England announced in February that other regions soon followed that essentially banned all non-essential foreign travel from March 8, 2021 (read more here), and flights from four additional countries were banned yesterday (read more here), including Qatar.
Domestic leisure stays are banned until May 17, and there were some hopes that international travel would be allowed roughly at the same time or, at least, by the summer, but that is starting to look unlikely based on signals coming out from the country.
You can access UK’s page for coronavirus information here.
Here’s an excerpt from the Guardian:
Andrew Hayward, a professor of infectious disease epidemiology at University College London and a member of the Scientific Advisory Group for Emergencies (Sage), said the EU surge showed “the potential for cases to shoot up” in the UK, warning that Britain needed to be careful in easing lockdown measures.
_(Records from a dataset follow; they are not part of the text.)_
One subsystem of SRR9220487.asm1 (Gibbons-Lab/2021_microbiome_course_data), a genome-scale metabolic model of an organism or community that the file does not name: 282 reactions and 11 genes (part 1 of 2).
The model file names no subsystems; reactions are grouped by the subsystem or pathway that their identifiers have in BiGG, VMH, KEGG or MetaCyc.

1. (R)-Propane-1,2-diol transport via diffusion (extracellular to periplasm)
   (R)-Propane-1,2-diol [extracellular space] ⇌ (R)-Propane-1,2-diol [periplasm]
   Genes: k141_109_165 or k141_2_97 or k141_57_9 or k141_99_5

2. (S)-Propane-1,2-diol transport via diffusion (extracellular to periplasm)
   (S)-Propane-1,2-diol [extracellular space] ⇌ (S)-Propane-1,2-diol [periplasm]
   Genes: k141_109_165 or k141_2_97 or k141_57_9 or k141_99_5

3. 23cAMP transport via diffusion (extracellular to periplasm)
   2',3'-Cyclic AMP [extracellular space] ⇌ 2',3'-Cyclic AMP [periplasm]
   Genes: k141_109_165 or k141_2_97 or k141_57_9 or k141_99_5

4. 23cCMP transport via diffusion (extracellular to periplasm)
   2',3'-Cyclic CMP [extracellular space] ⇌ 2',3'-Cyclic CMP [periplasm]
   Genes: k141_109_165 or k141_2_97 or k141_57_9 or k141_99_5

5. 23cGMP transport via diffusion (extracellular to periplasm)
   2',3'-Cyclic GMP [extracellular space] ⇌ 2',3'-Cyclic GMP [periplasm]
   Genes: k141_109_165 or k141_2_97 or k141_57_9 or k141_99_5

6. 23cUMP transport via diffusion (extracellular to periplasm)
   2',3'-Cyclic UMP [extracellular space] ⇌ 2',3'-Cyclic UMP [periplasm]
   Genes: k141_109_165 or k141_2_97 or k141_57_9 or k141_99_5

7. 2,3-diaminopropionate transport via diffusion
   2,3-diaminopropionate [extracellular space] ⇌ 2,3-diaminopropionate [periplasm]
   Genes: k141_109_165 or k141_2_97 or k141_57_9 or k141_99_5

8. Meso-2,6-Diaminoheptanedioate transport via diffusion (extracellular to periplasm)
   Meso-2,6-Diaminoheptanedioate [extracellular space] ⇌ Meso-2,6-Diaminoheptanedioate [periplasm]
   Genes: k141_109_165 or k141_2_97 or k141_57_9 or k141_99_5

9. D Glycerate 2 phosphate transport via diffusion extracellular to periplasm
   D-Glycerate 2-phosphate [extracellular space] ⇌ D-Glycerate 2-phosphate [periplasm]
   Genes: k141_109_165 or k141_2_97 or k141_57_9 or k141_99_5

10. Dihydroxyphenylacetaldehyde transport via diffusion (extracellular to periplasm)
   3,4-Dihydroxyphenylacetaldehyde [extracellular space] ⇌ 3,4-Dihydroxyphenylacetaldehyde [periplasm]
   Genes: k141_109_165 or k141_2_97 or k141_57_9 or k141_99_5

11. 3AMP transport via diffusion (extracellular to periplasm)
   3 AMP [extracellular space] ⇌ 3 AMP [periplasm]
   Genes: k141_109_165 or k141_2_97 or k141_57_9 or k141_99_5

12. 3CMP transport via diffusion (extracellular to periplasm)
   3 CMP [extracellular space] ⇌ 3 CMP [periplasm]
   Genes: k141_109_165 or k141_2_97 or k141_57_9 or k141_99_5

13. 3GMP transport via diffusion (extracellular to periplasm)
   Guanosine 3 phosphate [extracellular space] ⇌ Guanosine 3 phosphate [periplasm]
   Genes: k141_109_165 or k141_2_97 or k141_57_9 or k141_99_5

14. LalaDgluMdap (tripeptide) transport via diffusion (extracellular to periplasm)
   L-alanine-D-glutamate-meso-2,6-diaminoheptanedioate [extracellular space] ⇌ L-alanine-D-glutamate-meso-2,6-diaminoheptanedioate [periplasm]
   Genes: k141_109_165 or k141_2_97 or k141_57_9 or k141_99_5

15. 3 Phospho D glycerate transport via diffusion extracellular to periplasm
   3-Phospho-D-glycerate [extracellular space] ⇌ 3-Phospho-D-glycerate [periplasm]
   Genes: k141_109_165 or k141_2_97 or k141_57_9 or k141_99_5

16. 3UMP transport via diffusion (extracellular to periplasm)
   3 UMP [extracellular space] ⇌ 3 UMP [periplasm]
   Genes: k141_109_165 or k141_2_97 or k141_57_9 or k141_99_5

17. 3 hydroxyphenylacetic acid transport via diffusion extracellular to periplasm
   3 Hydroxyphenylacetic acid C8H8O3 [extracellular space] ⇌ 3 Hydroxyphenylacetic acid C8H8O3 [periplasm]
   Genes: k141_109_165 or k141_2_97 or k141_57_9 or k141_99_5

18. 4-hydroxyphenylacetaldehyde transport via diffusion (extracellular to periplasm)
   4-Hydroxyphenylacetaldehyde [extracellular space] ⇌ 4-Hydroxyphenylacetaldehyde [periplasm]
   Genes: k141_109_165 or k141_2_97 or k141_57_9 or k141_99_5

19. LalaDgluMdapDala (pentapeptide) transport via diffusion (extracellular to periplasm)
   L-alanine-D-glutamate-meso-2,6-diaminoheptanedioate-D-alanine [extracellular space] ⇌ L-alanine-D-glutamate-meso-2,6-diaminoheptanedioate-D-alanine [periplasm]
   Genes: k141_109_165 or k141_2_97 or k141_57_9 or k141_99_5

20. 4 hydroxyphenylacetate transport via diffusion extracellular to periplasm
   4 Hydroxyphenylacetic acid C8H8O3 [extracellular space] ⇌ 4 Hydroxyphenylacetic acid C8H8O3 [periplasm]
   Genes: k141_109_165 or k141_2_97 or k141_57_9 or k141_99_5

21. 5-Dehydro-D-gluconate transport via diffusion (extracellular to periplasm)
   5-Dehydro-D-gluconate [extracellular space] ⇌ 5-Dehydro-D-gluconate [periplasm]
   Genes: k141_109_165 or k141_2_97 or k141_57_9 or k141_99_5

22. 5-Methylthio-D-ribose transport via proton diffusion (extracellular to periplasm)
   5-Methylthio-D-ribose [extracellular space] ⇌ 5-Methylthio-D-ribose [periplasm]
   Genes: k141_109_165 or k141_2_97 or k141_57_9 or k141_99_5

23. 4-aminobutyrate transport via diffusion (extracellular to periplasm)
   4-Aminobutanoate [extracellular space] ⇌ 4-Aminobutanoate [periplasm]
   Genes: k141_109_165 or k141_2_97 or k141_57_9 or k141_99_5

24. Acetoacetate transport via diffusion (extracellular to periplasm)
   Acetoacetate [extracellular space] ⇌ Acetoacetate [periplasm]
   Genes: k141_109_165 or k141_2_97 or k141_57_9 or k141_99_5

25. Acetaldehyde transport via diffusion (extracellular to periplasm)
   Acetaldehyde [extracellular space] ⇌ Acetaldehyde [periplasm]
   Genes: k141_109_165 or k141_2_97 or k141_57_9 or k141_99_5

26. N-acetyl-D-galactosamine 1-phosphate transport via diffusion (extracellular to periplasm)
   N-Acetyl-D-galactosamine 1-phosphate [extracellular space] ⇌ N-Acetyl-D-galactosamine 1-phosphate [periplasm]
   Genes: k141_109_165 or k141_2_97 or k141_57_9 or k141_99_5

27. N-acetyl-D-galactosamine transport via diffusion (extracellular to periplasm)
   N-Acetyl-D-galactosamine [extracellular space] ⇌ N-Acetyl-D-galactosamine [periplasm]
   Genes: k141_109_165 or k141_2_97 or k141_57_9 or k141_99_5

28. N-acetyl-D-glucosamine 1-phosphate transport via diffusion (extracellular to periplasm)
   N-Acetyl-D-glucosamine 1-phosphate [extracellular space] ⇌ N-Acetyl-D-glucosamine 1-phosphate [periplasm]
   Genes: k141_109_165 or k141_2_97 or k141_57_9 or k141_99_5

29. N-Acetyl-D-glucosamine transport via diffusion (extracellular to periplasm)
   N-Acetyl-D-glucosamine [extracellular space] ⇌ N-Acetyl-D-glucosamine [periplasm]
   Genes: k141_109_165 or k141_2_97 or k141_57_9 or k141_99_5

30. N-acetyl-D-mannosamine transport via diffusion (extracellular to periplasm)
   N-Acetyl-D-mannosamine [extracellular space] ⇌ N-Acetyl-D-mannosamine [periplasm]
   Genes: k141_109_165 or k141_2_97 or k141_57_9 or k141_99_5

31. N-acetylmuramate transport via diffusion (extracellular to periplasm)
   N-Acetylmuramate [extracellular space] → N-Acetylmuramate [periplasm]
   Genes: k141_109_165 or k141_2_97 or k141_57_9 or k141_99_5

32. Cisaconitat transport via diffusion extracellular to periplasm
   Cis-Aconitate [extracellular space] ⇌ Cis-Aconitate [periplasm]
   Genes: k141_109_165 or k141_2_97 or k141_57_9 or k141_99_5

33. O-Acetyl-L-serine transport via diffusion (extracellular to periplasm)
   O-Acetyl-L-serine [extracellular space] ⇌ O-Acetyl-L-serine [periplasm]
   Genes: k141_109_165 or k141_2_97 or k141_57_9 or k141_99_5

34. Acetate transport via diffusion (extracellular to periplasm)
   Acetate [extracellular space] ⇌ Acetate [periplasm]
   Genes: k141_109_165 or k141_2_97 or k141_57_9 or k141_99_5

35. Adenine transport via diffusion (extracellular to periplasm)
   Adenine [extracellular space] ⇌ Adenine [periplasm]
   Genes: k141_109_165 or k141_2_97 or k141_57_9 or k141_99_5

36. AEP transport via diffusion extracellular to periplasm
   2-Aminoethylphosphonate [extracellular space] ⇌ 2-Aminoethylphosphonate [periplasm]
   Genes: k141_109_165 or k141_2_97 or k141_57_9 or k141_99_5

37. Agmatine transport via diffusion (extracellular to periplasm)
   Agmatine [extracellular space] ⇌ Agmatine [periplasm]
   Genes: k141_109_165 or k141_2_97 or k141_57_9 or k141_99_5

He said the increasing rates in Europe could last up to several months, and that it was “very worrying” to see a possible third wave of the virus while vaccination rates were comparatively low.
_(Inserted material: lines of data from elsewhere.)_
Pathway: Degradation of aromatic compounds - Flavobacterium endoglycinae
KEGG pathway fen01220
Organism: Flavobacterium endoglycinae (Prokaryotes > Bacteria > Bacteroidota > Flavobacterium)
Class: Pathway map

Microorganisms are known to be capable of degrading diverse chemical substances including man-made chemicals in the environment that are mostly aromatic compounds. This diagram illustrates combination patterns of reaction modules for biodegradation of aromatic compounds, consisting of three main types of ring dihydroxylation modules, followed by meta- or ortho-cleavage modules, together with an optional preprocessing module for converting methyl group to carboxyl group on the aromatic ring.

Reactions
2-Hydroxymuconate <=> gamma-Oxalocrotonate (R03966, EC 5.3.2.6). Catalysed by 4-oxalocrotonate tautomerase: J0383_21340.
2-Hydroxy-5-methyl-cis,cis-muconate <=> 2-Oxo-5-methyl-cis-muconate (R05389, EC 5.3.2.6). Catalysed by 4-oxalocrotonate tautomerase: J0383_21340.
epsilon-Caprolactone => 6-Hydroxyhexanoic acid. epsilon-Caprolactone + H2O <=> 6-Hydroxyhexanoic acid (R03751, EC 3.1.1.17). Catalysed by gluconolactonase: J0383_20140.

“From what I understand, quite a lot of that is the emergence of the strain that came from the UK, the B117 strain, which is more transmissible, which is the same strain that’s still here now,” he told Times Radio on Saturday morning. “I think it just shows that the lockdown in the UK is necessary and we need to be careful as we release and to watch the figures because this shows the potential for cases to shoot up.”
With many Britons eager to book holidays, he also warned that the news “obviously” had implications on travel.
Here’s an excerpt from the BBC:
Dr Tildesley, a member of the government’s Scientific Pandemic Influenza Group on Modelling, which feeds into Sage, said there was a danger holidaymakers could bring back variants, like the one that emerged in South Africa – which were less susceptible to vaccines.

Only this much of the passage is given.